Éléonore Crespo a cofondé en 2019 Pigment, une start-up spécialisée dans la planification financière, qui s’approche des 100 millions d’euros de revenus annuels récurrents, dont 60 % proviennent des États-Unis. Retour sur sa success-story.
Éléonore Crespo (Pigment) : "Il est possible de construire une entreprise tech globale depuis l’Europe"
Décideurs. Avez-vous construit le début de votre carrière avec l’idée de devenir un jour entrepreneure ?
Éléonore Crespo. J’ai toujours su que je voulais créer ma propre entreprise. Cependant, je voulais acquérir de l’expérience dans un premier temps. Chez Google, par exemple, j’ai vraiment pris conscience de la complexité de la planification et de la prise de décision à grande échelle. C’est à ce moment-là que l’idée de Pigment a commencé à émerger. Ensuite, chez Index Ventures, j’ai eu la chance d’observer de très près ce qu’il faut pour construire des entreprises durables, en travaillant avec certains des meilleurs fondateurs et investisseurs. Ces deux expériences m’ont donné les bases pour cofonder Pigment avec Romain Niccoli.
Quelles étaient vos ambitions ?
Avec Romain Niccoli, nous avons lancé Pigment après un constat commun : il était difficile pour les entreprises de planifier et de prendre des décisions stratégiques. Beaucoup utilisaient encore des outils obsolètes, qui ne sont plus du tout adaptés à un environnement incertain où la rapidité décisionnelle est clé. Notre objectif était de créer une plateforme d’IA moderne, que les clients auraient vraiment envie d’utiliser et capable de transformer la planification en un véritable avantage stratégique. Je suis très fière de ce qu’on a accompli jusqu’ici. Nous travaillons aujourd’hui avec certaines des plus grandes entreprises mondiales, dans tous les secteurs, comme Unilever, Siemens, Uber ou Anthropic. On a continué à faire évoluer le produit, à élargir les cas d’usage, et à développer une suite d’agents qui change concrètement ce que les entreprises peuvent faire aujourd’hui. Et on montre aussi qu’il est possible de construire une entreprise technologique globale depuis l’Europe. Mais nous n’en sommes encore qu’au début. Il reste énormément à faire, et le rythme du changement fait que l’opportunité est encore plus grande que ce qu’on imaginait au départ.
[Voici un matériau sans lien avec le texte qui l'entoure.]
Organism: Candidatus Photodesmus blepharonis. Proteins placed by automatic annotation (unreviewed entries).

Other members. Genes: mtnN (CF67_04138, A0A084CN35)

Pathway: L-methionine biosynthesis via salvage pathway (amino-acid biosynthesis) in Candidatus Photodesmus blepharonis.
Organism: Anaerobranca gottschalkii DSM 13577. Proteins placed by automatic annotation (unreviewed entries).

Other members. Genes: SAMN03080614_10982 (A0A1I0CWK5)

Pathway: L-methionine biosynthesis via salvage pathway (amino-acid biosynthesis) in Anaerobranca gottschalkii DSM 13577.
L-methionine biosynthesis via salvage pathway in Campylobacter gracilis RM3268

Class: Amino-acid biosynthesis. Proteins placed by automatic annotation (unreviewed entries).

Other members. Genes: mtnN (CAMGR0001_2589, C8PEV0)
Organism: Azospirillum cavernae. Proteins placed by automatic annotation (unreviewed entries).

Sub-pathway: S-methyl-5-thio-alpha-D-ribose 1-phosphate from S-methyl-5'-thioadenosine (phosphorylase route)
Step 1 of 1: S-methyl-5'-thioadenosine phosphorylase (EC 2.4.2.28). Genes: mtnP (D3877_19495, A0A418VYH3)
  S-methyl-5'-thioadenosine + phosphate = 5-(methylsulfanyl)-alpha-D-ribose 1-phosphate + adenine [RHEA:11852]

Sub-pathway: L-methionine from S-methyl-5-thio-alpha-D-ribose 1-phosphate
Step 1 of 6: S-methyl-5-thioribose-1-phosphate isomerase (EC 5.3.1.23). Genes: mtnA (D3877_00155, A0A418W4X2)
  5-(methylsulfanyl)-alpha-D-ribose 1-phosphate = 5-(methylsulfanyl)-D-ribulose 1-phosphate [RHEA:19989]
  5-deoxy-alpha-D-ribose 1-phosphate = 5-deoxy-D-ribulose 1-phosphate [RHEA:61296]
Step 5 of 6: acireductone dioxygenase (Ni(2+)-requiring) (EC 1.13.11.53); acireductone dioxygenase (Fe(2+)-requiring) (EC 1.13.11.54). Genes: mtnD (D3877_03925, A0A418W1E3)
  1,2-dihydroxy-5-(methylsulfanyl)pent-1-en-3-one + O2 = 3-(methylsulfanyl)propanoate + CO + formate + 2 H(+) [RHEA:14161]
  1,2-dihydroxy-5-(methylsulfanyl)pent-1-en-3-one + O2 = 4-methylsulfanyl-2-oxobutanoate + formate + 2 H(+) [RHEA:24504]

Pathway: L-methionine biosynthesis via salvage pathway (amino-acid biosynthesis) in Azospirillum cavernae.
L-methionine biosynthesis via salvage pathway in Thauera humireducens

Class: Amino-acid biosynthesis. Proteins placed by automatic annotation (unreviewed entries).

Sub-pathway: L-methionine from S-methyl-5-thio-alpha-D-ribose 1-phosphate
Step 1 of 6: S-methyl-5-thioribose-1-phosphate isomerase (EC 5.3.1.23). Genes: mtnA (AC731_011360, A0A127K697)
  5-(methylsulfanyl)-alpha-D-ribose 1-phosphate = 5-(methylsulfanyl)-D-ribulose 1-phosphate [RHEA:19989]
L-methionine biosynthesis via salvage pathway in Slackia faecicanis

Class: Amino-acid biosynthesis. Proteins placed by automatic annotation (unreviewed entries).

Other members. Genes: mtnN (DMP07_00325, A0A3N0AH39)
L-methionine biosynthesis via salvage pathway in Drosophila sechellia

Class: Amino-acid biosynthesis. Proteins placed by automatic annotation (unreviewed entries).

Sub-pathway: S-methyl-5-thio-alpha-D-ribose 1-phosphate from S-methyl-5'-thioadenosine (phosphorylase route)
Step 1 of 1: S-methyl-5'-thioadenosine phosphorylase (EC 2.4.2.28). Genes: Dsec\GM21772 (Dsec_GM21772, B4HML2)
  S-methyl-5'-thioadenosine + phosphate = 5-(methylsulfanyl)-alpha-D-ribose 1-phosphate + adenine [RHEA:11852]

Sub-pathway: L-methionine from S-methyl-5-thio-alpha-D-ribose 1-phosphate
Step 5 of 6: acireductone dioxygenase (Ni(2+)-requiring) (EC 1.13.11.53); acireductone dioxygenase (Fe(2+)-requiring) (EC 1.13.11.54). Genes: Dsec\GM25222 (Dsec_GM25222, B4HDQ9)
  1,2-dihydroxy-5-(methylsulfanyl)pent-1-en-3-one + O2 = 3-(methylsulfanyl)propanoate + CO + formate + 2 H(+) [RHEA:14161]
  1,2-dihydroxy-5-(methylsulfanyl)pent-1-en-3-one + O2 = 4-methylsulfanyl-2-oxobutanoate + formate + 2 H(+) [RHEA:24504]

Comment se faire une place en tant que start-up française face aux géants américains ?
On ne gagne pas parce qu’on est français ou américain, on gagne parce que l’on construit un produit qui est vraiment efficace pour les clients. C’est ce sur quoi nous nous sommes concentrés dès le début. Nous avons misé à la fois sur l’innovation produit, la simplicité d’usage et l’expérience client, ce qui nous a permis de nous démarquer, notamment sur un sujet aussi critique que la planification. Personne n’a envie d’être freiné par une technologie qui n’est pas adaptée. Mais un bon produit ne suffit pas. On a aussi fait le choix d’investir très tôt en Amérique du Nord, en construisant une équipe locale pour accompagner les entreprises sur le terrain. Aujourd’hui, c’est notre plus grand marché.
"Le leadership reste encore trop souvent associé à des profils assez homogènes"
Vous êtes l’une des rares dirigeantes françaises dans la tech. Qu’est-ce qui vous a permis de dépasser les barrières à l’entrée ?
J’ai eu la chance de travailler avec des personnes qui m’ont poussée, soutenue et aidée à grandir en tant que leader, plutôt que de me freiner. Mais les barrières pour les femmes existent, et c’est un vrai sujet. Le problème, ce n’est pas le manque de talent, c’est plutôt une sous-représentation à plusieurs niveaux. Dès le départ, avec l’orientation vers les filières techniques, mais aussi ensuite dans l’accès aux postes de direction, au financement et à la visibilité en tant que fondatrices. Le leadership reste encore trop souvent associé à des profils assez homogènes, et cela peut créer des obstacles. Pour faire bouger les choses, il faut des changements profonds et structurés, pas seulement des parcours individuels.
Vous considérez-vous comme un role modèle ?
Je ne me vois pas vraiment comme un modèle au sens classique, mais si mon parcours peut aider d’autres personnes à se projeter et à envisager des carrières dans la tech, l’entrepreneuriat ou le leadership, alors c’est important. La représentation joue un rôle clé, et plus l’écosystème sera diversifié, plus il sera solide.